I drink my coffee and we leave for me to face the music or the wrath of Peter and the rest of the players. Not only am I letting myself down, but I’m letting the team down and the fans who pay money week in week out to watch us play. I can’t help it; none of them would understand. Fletcher claims to understand. And I suppose he does to a certain extent. He’s been down on his luck like I have and we’ve both dealt with all the shit that has gone wrong in our lives. Women and drink were always our answer.
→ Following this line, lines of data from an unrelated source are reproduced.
MAR03645 | cholesterol + nonadecanoyl-CoA → cholesterol-ester-nanode + CoA | endoplasmic reticulum | 2.3.1.26 | SOAT1 or SOAT2 | -
MAR03704 | cholesterol-ester-nanode + H2O → cholesterol + H+ + nonadecylic acid | endoplasmic reticulum | 3.1.1.13 | LIPA or CEL | -
MAR03646 | cholesterol + eicosanoyl-CoA → cholesterol-ester-eico + CoA | endoplasmic reticulum | 2.3.1.26 | SOAT1 or SOAT2 | -
MAR03705 | cholesterol-ester-eico + H2O → cholesterol + eicosanoate + H+ | endoplasmic reticulum | 3.1.1.13 | LIPA or CEL | -
MAR03647 | (13Z)-eicosenoyl-CoA + cholesterol → cholesterol-ester-13-eicose + CoA | endoplasmic reticulum | 2.3.1.26 | SOAT1 or SOAT2 | -
MAR03706 | cholesterol-ester-13-eicose + H2O → (13Z)-eicosenoic acid + cholesterol + H+ | endoplasmic reticulum | 3.1.1.13 | LIPA or CEL | -
MAR03648 | (11Z)-eicosenoyl-CoA + cholesterol → cholesterol-ester-11-eico + CoA | endoplasmic reticulum | 2.3.1.26 | SOAT1 or SOAT2 | -
MAR03707 | cholesterol-ester-11-eico + H2O → cholesterol + cis-gondoic acid + H+ | endoplasmic reticulum | 3.1.1.13 | LIPA or CEL | -
MAR03649 | 9-eicosenoyl-CoA + cholesterol → cholesterol-ester-9-eicose + CoA | endoplasmic reticulum | 2.3.1.26 | SOAT1 or SOAT2 | -
MAR03708 | cholesterol-ester-9-eicose + H2O → 9-eicosenoic acid + cholesterol + H+ | endoplasmic reticulum | 3.1.1.13 | LIPA or CEL | -
MAR03650 | (8Z,11Z)-eicosadienoyl-CoA + cholesterol → cholesterol-ester-8,11-eico + CoA | endoplasmic reticulum | 2.3.1.26 | SOAT1 or SOAT2 | -
MAR03709 | cholesterol-ester-8,11-eico + H2O → 8,11-eicosadienoic acid + cholesterol + H+ | endoplasmic reticulum | 3.1.1.13 | LIPA or CEL | -
MAR03651 | (5Z,8Z,11Z)-eicosatrienoyl-CoA + cholesterol → cholesterol-ester-5,8,11-eico + CoA | endoplasmic reticulum | 2.3.1.26 | SOAT1 or SOAT2 | -
MAR03710 | cholesterol-ester-5,8,11-eico + H2O → cholesterol + H+ + mead acid | endoplasmic reticulum | 3.1.1.13 | LIPA or CEL | -
MAR03652 | cholesterol + heneicosanoyl-CoA → cholesterol-ester-heneico + CoA | endoplasmic reticulum | 2.3.1.26 | SOAT1 or SOAT2 | -
MAR03711 | cholesterol-ester-heneico + H2O → cholesterol + H+ + henicosanoic acid | endoplasmic reticulum | 3.1.1.13 | LIPA or CEL | -
MAR03653 | cholesterol + docosanoyl-CoA → cholesterol-ester-docosa + CoA | endoplasmic reticulum | 2.3.1.26 | SOAT1 or SOAT2 | -
MAR03712 | cholesterol-ester-docosa + H2O → behenic acid + cholesterol + H+ | endoplasmic reticulum | 3.1.1.13 | LIPA or CEL | -
MAR03654 | (13Z)-docosenoyl-CoA + cholesterol → cholesterol-ester-13-docose + CoA | endoplasmic reticulum | 2.3.1.26 | SOAT1 or SOAT2 | -
MAR03713 | cholesterol-ester-13-docose + H2O → cholesterol + cis-erucic acid + H+ | endoplasmic reticulum | 3.1.1.13 | LIPA or CEL | -
MAR03655 | (11Z)-docosenoyl-CoA + cholesterol → cholesterol-ester-11-docose + CoA | endoplasmic reticulum | 2.3.1.26 | SOAT1 or SOAT2 | -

We arrive at the stadium earlier than usual. It’s still busy with fans starting to arrive, all hoping to get a glimpse of the players. When we go inside, Fletcher leads the way straight to Peter’s office. Christ, I’m not sure I’m ready for this.
Fletcher knocks on the office door and I stand fidgeting like a schoolboy. “Come in.”
Here goes. I open the door and Peter sits at his desk, arms crossed, looking at me. I enter with Fletcher behind me.
“Well, you look awful,” Peter says, urging me to sit down. Fletcher leans against the wall to my left.